Nothing but the lines below between the line holding "aspartate-semialdehyde dehydrogenase: Sfri_1393." and the line holding "dehydrogenase (oxaloacetate-decarboxylating)(NADP+): Sfri_3757.", inclusive, should appear in the answer, each set down exactly.

SUPPLIED RECORDS:
================================
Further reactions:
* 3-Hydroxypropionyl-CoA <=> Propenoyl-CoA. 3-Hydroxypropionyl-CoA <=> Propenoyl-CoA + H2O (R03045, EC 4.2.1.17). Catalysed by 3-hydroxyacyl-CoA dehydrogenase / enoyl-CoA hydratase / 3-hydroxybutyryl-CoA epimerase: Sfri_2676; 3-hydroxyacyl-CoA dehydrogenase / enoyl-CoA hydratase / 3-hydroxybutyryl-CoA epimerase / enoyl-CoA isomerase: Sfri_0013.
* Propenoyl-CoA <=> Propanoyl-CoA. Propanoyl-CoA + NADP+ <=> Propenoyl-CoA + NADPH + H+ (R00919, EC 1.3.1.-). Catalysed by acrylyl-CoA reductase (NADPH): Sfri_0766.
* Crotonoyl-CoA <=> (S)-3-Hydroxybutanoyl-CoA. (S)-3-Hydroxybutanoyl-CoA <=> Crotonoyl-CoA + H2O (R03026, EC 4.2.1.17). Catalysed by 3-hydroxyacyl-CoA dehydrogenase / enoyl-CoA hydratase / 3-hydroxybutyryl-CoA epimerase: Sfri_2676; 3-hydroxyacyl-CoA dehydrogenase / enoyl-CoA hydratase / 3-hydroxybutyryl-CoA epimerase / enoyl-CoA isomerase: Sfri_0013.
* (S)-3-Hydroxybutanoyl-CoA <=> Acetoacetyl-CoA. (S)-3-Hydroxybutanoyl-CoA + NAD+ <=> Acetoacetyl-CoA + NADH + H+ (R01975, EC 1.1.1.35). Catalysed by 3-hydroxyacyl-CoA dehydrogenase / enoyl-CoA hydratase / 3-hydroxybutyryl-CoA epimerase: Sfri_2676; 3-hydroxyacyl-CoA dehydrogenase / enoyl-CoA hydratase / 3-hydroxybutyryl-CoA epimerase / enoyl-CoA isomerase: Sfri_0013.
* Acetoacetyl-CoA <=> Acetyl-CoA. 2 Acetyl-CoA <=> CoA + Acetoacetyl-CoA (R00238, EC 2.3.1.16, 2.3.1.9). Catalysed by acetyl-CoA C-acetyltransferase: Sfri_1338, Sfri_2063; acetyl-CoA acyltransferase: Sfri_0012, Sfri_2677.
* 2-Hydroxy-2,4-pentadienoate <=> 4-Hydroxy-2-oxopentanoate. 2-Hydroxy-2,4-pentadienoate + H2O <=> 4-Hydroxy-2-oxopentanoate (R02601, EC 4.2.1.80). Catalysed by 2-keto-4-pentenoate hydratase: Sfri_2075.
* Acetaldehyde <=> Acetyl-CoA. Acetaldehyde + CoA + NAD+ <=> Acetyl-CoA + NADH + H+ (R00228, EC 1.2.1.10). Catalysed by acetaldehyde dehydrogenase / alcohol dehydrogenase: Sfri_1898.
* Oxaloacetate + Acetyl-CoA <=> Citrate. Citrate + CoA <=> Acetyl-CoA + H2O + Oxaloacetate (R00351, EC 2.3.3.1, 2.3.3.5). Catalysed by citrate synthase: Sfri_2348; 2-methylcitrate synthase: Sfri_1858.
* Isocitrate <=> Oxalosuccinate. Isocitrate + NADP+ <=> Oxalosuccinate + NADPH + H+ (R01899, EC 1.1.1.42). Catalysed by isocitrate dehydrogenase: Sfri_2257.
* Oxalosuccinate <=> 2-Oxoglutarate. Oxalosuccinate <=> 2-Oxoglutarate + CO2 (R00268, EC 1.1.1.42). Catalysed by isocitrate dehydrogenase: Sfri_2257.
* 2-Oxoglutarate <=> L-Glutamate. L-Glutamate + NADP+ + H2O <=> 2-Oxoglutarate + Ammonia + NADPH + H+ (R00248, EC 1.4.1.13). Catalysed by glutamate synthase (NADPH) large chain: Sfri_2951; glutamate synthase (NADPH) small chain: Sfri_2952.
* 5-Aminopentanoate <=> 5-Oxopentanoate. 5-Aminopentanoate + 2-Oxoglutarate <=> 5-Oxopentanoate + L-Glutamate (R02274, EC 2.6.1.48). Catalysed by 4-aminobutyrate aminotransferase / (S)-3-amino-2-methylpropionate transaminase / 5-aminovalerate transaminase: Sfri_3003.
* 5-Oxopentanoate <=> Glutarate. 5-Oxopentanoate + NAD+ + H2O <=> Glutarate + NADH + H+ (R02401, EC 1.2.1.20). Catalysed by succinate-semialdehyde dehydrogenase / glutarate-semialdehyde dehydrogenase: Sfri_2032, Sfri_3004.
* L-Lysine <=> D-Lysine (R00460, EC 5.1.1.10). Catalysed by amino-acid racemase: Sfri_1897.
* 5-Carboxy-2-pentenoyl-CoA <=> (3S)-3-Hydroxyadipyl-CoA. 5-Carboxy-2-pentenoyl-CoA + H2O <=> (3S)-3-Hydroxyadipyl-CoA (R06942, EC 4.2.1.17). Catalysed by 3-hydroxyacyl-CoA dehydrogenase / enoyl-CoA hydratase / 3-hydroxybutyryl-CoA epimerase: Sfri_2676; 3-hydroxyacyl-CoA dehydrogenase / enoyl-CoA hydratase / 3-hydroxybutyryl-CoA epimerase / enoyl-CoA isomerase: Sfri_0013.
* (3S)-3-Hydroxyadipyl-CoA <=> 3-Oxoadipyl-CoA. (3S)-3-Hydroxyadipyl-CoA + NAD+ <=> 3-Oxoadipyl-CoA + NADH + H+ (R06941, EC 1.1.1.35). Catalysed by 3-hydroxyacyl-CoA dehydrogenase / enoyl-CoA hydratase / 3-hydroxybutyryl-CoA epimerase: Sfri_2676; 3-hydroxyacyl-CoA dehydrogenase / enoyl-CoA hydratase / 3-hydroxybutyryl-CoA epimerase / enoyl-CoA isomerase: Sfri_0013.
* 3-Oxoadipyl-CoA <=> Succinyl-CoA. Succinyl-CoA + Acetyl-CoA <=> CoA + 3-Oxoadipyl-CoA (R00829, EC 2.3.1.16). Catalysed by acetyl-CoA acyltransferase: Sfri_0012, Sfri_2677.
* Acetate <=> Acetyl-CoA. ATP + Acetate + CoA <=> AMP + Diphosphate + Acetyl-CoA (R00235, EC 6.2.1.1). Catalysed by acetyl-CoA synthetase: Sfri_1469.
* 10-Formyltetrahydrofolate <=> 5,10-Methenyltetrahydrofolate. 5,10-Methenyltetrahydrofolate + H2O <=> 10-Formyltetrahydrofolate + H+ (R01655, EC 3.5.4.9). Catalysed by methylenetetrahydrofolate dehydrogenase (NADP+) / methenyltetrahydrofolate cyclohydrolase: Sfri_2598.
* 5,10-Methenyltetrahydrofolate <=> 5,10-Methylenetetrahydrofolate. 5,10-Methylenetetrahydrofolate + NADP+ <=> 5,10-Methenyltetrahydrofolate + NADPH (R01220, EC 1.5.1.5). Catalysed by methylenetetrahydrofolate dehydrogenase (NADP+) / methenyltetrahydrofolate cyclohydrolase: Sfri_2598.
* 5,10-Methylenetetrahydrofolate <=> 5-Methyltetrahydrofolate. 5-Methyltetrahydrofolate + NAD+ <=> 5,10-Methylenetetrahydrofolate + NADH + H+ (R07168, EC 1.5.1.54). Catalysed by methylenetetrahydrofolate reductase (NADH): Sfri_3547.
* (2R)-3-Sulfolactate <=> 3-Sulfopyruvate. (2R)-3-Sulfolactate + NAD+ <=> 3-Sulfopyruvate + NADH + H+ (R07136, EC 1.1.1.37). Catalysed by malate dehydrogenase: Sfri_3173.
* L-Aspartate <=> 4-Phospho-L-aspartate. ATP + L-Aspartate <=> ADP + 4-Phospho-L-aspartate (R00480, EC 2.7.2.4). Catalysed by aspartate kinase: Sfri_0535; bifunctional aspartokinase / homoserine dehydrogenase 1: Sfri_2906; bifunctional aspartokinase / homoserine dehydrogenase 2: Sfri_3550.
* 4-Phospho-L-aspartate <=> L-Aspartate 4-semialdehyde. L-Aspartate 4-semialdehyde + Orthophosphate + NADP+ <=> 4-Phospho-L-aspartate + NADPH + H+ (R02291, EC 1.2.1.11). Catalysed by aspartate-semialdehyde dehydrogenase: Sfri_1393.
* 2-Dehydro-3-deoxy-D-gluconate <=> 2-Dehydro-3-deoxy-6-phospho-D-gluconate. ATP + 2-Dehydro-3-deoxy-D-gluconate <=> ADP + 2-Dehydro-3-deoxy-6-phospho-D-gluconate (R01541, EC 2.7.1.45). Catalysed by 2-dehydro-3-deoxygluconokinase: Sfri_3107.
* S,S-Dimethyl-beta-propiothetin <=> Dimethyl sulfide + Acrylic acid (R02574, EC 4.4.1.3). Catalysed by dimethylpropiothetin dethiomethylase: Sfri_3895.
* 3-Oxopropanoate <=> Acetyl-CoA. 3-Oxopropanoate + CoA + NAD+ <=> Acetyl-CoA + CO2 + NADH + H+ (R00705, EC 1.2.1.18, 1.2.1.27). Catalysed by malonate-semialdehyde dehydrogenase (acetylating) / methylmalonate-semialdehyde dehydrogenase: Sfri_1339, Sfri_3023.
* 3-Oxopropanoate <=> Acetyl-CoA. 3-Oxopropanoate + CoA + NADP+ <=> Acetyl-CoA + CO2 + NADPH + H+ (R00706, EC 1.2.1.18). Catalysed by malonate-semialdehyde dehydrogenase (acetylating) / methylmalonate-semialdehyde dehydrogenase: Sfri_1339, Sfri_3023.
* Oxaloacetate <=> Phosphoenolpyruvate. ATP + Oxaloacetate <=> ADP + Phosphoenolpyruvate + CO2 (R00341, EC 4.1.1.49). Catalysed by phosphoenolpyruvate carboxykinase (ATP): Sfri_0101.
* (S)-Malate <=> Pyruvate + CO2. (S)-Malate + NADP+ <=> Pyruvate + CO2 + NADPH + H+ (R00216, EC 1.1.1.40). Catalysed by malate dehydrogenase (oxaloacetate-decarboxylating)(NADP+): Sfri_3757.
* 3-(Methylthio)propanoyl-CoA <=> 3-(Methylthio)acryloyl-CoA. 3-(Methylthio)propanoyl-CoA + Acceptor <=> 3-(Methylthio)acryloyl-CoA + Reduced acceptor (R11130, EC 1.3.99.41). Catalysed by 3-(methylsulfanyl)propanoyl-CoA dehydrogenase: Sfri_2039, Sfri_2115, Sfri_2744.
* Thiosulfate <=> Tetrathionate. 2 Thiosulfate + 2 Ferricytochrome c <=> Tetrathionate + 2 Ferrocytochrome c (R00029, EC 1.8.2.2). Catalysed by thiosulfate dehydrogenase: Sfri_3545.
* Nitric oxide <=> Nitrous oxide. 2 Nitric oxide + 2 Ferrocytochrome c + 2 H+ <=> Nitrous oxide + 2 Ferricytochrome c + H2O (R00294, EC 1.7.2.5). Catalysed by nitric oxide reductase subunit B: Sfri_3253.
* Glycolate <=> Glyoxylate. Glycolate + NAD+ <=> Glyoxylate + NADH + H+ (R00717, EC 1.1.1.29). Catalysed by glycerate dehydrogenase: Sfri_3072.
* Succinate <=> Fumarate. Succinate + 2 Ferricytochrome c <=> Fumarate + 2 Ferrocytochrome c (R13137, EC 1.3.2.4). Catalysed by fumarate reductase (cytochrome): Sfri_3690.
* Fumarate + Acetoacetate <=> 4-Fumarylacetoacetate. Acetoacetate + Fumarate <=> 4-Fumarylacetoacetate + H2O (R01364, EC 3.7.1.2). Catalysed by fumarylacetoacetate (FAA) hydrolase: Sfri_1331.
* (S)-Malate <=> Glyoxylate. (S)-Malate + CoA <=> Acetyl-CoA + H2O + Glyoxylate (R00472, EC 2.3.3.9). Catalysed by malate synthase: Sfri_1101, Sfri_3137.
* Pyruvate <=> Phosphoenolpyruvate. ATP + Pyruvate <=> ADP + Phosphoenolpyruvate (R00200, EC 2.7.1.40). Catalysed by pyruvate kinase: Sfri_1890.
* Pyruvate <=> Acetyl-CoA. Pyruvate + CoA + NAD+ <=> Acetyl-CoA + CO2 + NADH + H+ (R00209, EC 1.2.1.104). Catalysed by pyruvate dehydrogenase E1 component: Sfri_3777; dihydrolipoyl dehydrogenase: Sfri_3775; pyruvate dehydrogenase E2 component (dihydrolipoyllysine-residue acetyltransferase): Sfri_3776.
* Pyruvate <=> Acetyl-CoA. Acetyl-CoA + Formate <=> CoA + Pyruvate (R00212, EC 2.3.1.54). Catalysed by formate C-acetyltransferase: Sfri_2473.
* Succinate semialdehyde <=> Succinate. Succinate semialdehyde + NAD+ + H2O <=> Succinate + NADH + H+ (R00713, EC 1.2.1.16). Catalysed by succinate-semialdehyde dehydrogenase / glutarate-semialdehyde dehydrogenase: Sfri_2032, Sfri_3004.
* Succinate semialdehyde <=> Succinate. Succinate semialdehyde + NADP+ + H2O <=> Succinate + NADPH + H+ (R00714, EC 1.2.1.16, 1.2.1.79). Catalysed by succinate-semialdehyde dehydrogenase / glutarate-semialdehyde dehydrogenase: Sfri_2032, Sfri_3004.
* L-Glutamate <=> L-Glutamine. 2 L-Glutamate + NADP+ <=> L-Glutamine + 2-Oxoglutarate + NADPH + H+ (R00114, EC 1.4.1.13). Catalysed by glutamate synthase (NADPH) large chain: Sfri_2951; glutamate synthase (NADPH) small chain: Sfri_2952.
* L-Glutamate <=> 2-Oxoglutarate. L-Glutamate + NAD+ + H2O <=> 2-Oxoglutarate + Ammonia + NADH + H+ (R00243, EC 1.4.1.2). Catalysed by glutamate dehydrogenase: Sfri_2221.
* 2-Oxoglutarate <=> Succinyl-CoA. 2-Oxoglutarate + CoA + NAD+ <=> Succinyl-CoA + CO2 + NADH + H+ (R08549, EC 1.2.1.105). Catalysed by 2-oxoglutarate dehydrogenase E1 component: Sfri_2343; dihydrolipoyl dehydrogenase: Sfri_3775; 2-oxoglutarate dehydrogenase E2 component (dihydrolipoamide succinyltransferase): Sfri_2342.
================================
REPLY:
* 4-Phospho-L-aspartate <=> L-Aspartate 4-semialdehyde. L-Aspartate 4-semialdehyde + Orthophosphate + NADP+ <=> 4-Phospho-L-aspartate + NADPH + H+ (R02291, EC 1.2.1.11). Catalysed by aspartate-semialdehyde dehydrogenase: Sfri_1393.
* 2-Dehydro-3-deoxy-D-gluconate <=> 2-Dehydro-3-deoxy-6-phospho-D-gluconate. ATP + 2-Dehydro-3-deoxy-D-gluconate <=> ADP + 2-Dehydro-3-deoxy-6-phospho-D-gluconate (R01541, EC 2.7.1.45). Catalysed by 2-dehydro-3-deoxygluconokinase: Sfri_3107.
* S,S-Dimethyl-beta-propiothetin <=> Dimethyl sulfide + Acrylic acid (R02574, EC 4.4.1.3). Catalysed by dimethylpropiothetin dethiomethylase: Sfri_3895.
* 3-Oxopropanoate <=> Acetyl-CoA. 3-Oxopropanoate + CoA + NAD+ <=> Acetyl-CoA + CO2 + NADH + H+ (R00705, EC 1.2.1.18, 1.2.1.27). Catalysed by malonate-semialdehyde dehydrogenase (acetylating) / methylmalonate-semialdehyde dehydrogenase: Sfri_1339, Sfri_3023.
* 3-Oxopropanoate <=> Acetyl-CoA. 3-Oxopropanoate + CoA + NADP+ <=> Acetyl-CoA + CO2 + NADPH + H+ (R00706, EC 1.2.1.18). Catalysed by malonate-semialdehyde dehydrogenase (acetylating) / methylmalonate-semialdehyde dehydrogenase: Sfri_1339, Sfri_3023.
* Oxaloacetate <=> Phosphoenolpyruvate. ATP + Oxaloacetate <=> ADP + Phosphoenolpyruvate + CO2 (R00341, EC 4.1.1.49). Catalysed by phosphoenolpyruvate carboxykinase (ATP): Sfri_0101.
* (S)-Malate <=> Pyruvate + CO2. (S)-Malate + NADP+ <=> Pyruvate + CO2 + NADPH + H+ (R00216, EC 1.1.1.40). Catalysed by malate dehydrogenase (oxaloacetate-decarboxylating)(NADP+): Sfri_3757.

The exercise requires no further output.